Repeat, exactly as written, the line containing "Rifampin transport via diffusion" and each line after it through the end of the data.
_ _ _ _ _
One subsystem of EMBL GEMs Acidithiobacillus thiooxidans ATCC 19377, a genome-scale metabolic model of Acidithiobacillus thiooxidans ATCC 19377: 9 reactions and 8 genes.
The model file names no subsystems; reactions are grouped by the subsystem or pathway that their identifiers have in BiGG, VMH, KEGG or MetaCyc.

reaction | equation | compartment | EC | gene rule | PMID
Arsenate transporter (extracellular to periplasm) | Arsenate [extracellular space] <-> Arsenate [periplasm] | several | - | WP_010637586.1 or GCD22_RS00790 | -
Benzoate transport via diffusion (extracellular to periplasm) | Benzoate [extracellular space] <-> Benzoate [periplasm] | several | - | WP_010637537.1 or WP_010637586.1 or GCD22_RS00790 | -
Fe-enterobactin transport via ton system (extracellular) | Fe-enterobactin [extracellular space] + H+ [periplasm] -> H+ [cytosol] + Fe-enterobactin [periplasm] | several | - | - | -
Guanine transport via diffusion (extracellular to periplasm) | Guanine [extracellular space] <-> Guanine [periplasm] | several | - | WP_010637586.1 or GCD22_RS00790 | -
KDO(2)-lipid IV A transport via vector (periplasm to extracellular) | KDO(2)-lipid IV(A) [periplasm] -> KDO(2)-lipid IV(A) [extracellular space] | several | - | - | -
Novobiocin transport via diffusion (extracellular to periplasm) | Novobiocin [extracellular space] <-> Novobiocin [periplasm] | several | - | spontaneous | -
Novobiocin transport via TolC system | H+ [periplasm] + Novobiocin [periplasm] -> H+ [cytosol] + Novobiocin [extracellular space] | several | - | (WP_010636799.1 and WP_010637347.1 and WP_010638952.1) or (WP_010636799.1 and WP_010638952.1 and WP_010642471.1) or (WP_010636799.1 and WP_010642471.1 and WP_077273131.1) | -
Rifampin transport via diffusion (extracellular to periplasm) | Rifampin [extracellular space] <-> Rifampin [periplasm] | several | - | spontaneous | -
Rifampin transport via TolC system | H+ [periplasm] + Rifampin [periplasm] -> H+ [cytosol] + Rifampin [extracellular space] | several | - | (WP_010636799.1 and WP_010637347.1 and WP_010638952.1) or (WP_010636799.1 and WP_010638952.1 and WP_010642471.1) or (WP_010636799.1 and WP_010642471.1 and WP_077273131.1) | -

Genes: WP_010637586.1, GCD22_RS00790, WP_010637537.1, WP_010636799.1, WP_010637347.1, WP_010638952.1, WP_010642471.1, WP_077273131.1

Subsystem: Transport, Outer Membrane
_ _ _ _ _
# Solution for this task
Rifampin transport via diffusion (extracellular to periplasm) | Rifampin [extracellular space] <-> Rifampin [periplasm] | several | - | spontaneous | -
Rifampin transport via TolC system | H+ [periplasm] + Rifampin [periplasm] -> H+ [cytosol] + Rifampin [extracellular space] | several | - | (WP_010636799.1 and WP_010637347.1 and WP_010638952.1) or (WP_010636799.1 and WP_010638952.1 and WP_010642471.1) or (WP_010636799.1 and WP_010642471.1 and WP_077273131.1) | -

Genes: WP_010637586.1, GCD22_RS00790, WP_010637537.1, WP_010636799.1, WP_010637347.1, WP_010638952.1, WP_010642471.1, WP_077273131.1

Subsystem: Transport, Outer Membrane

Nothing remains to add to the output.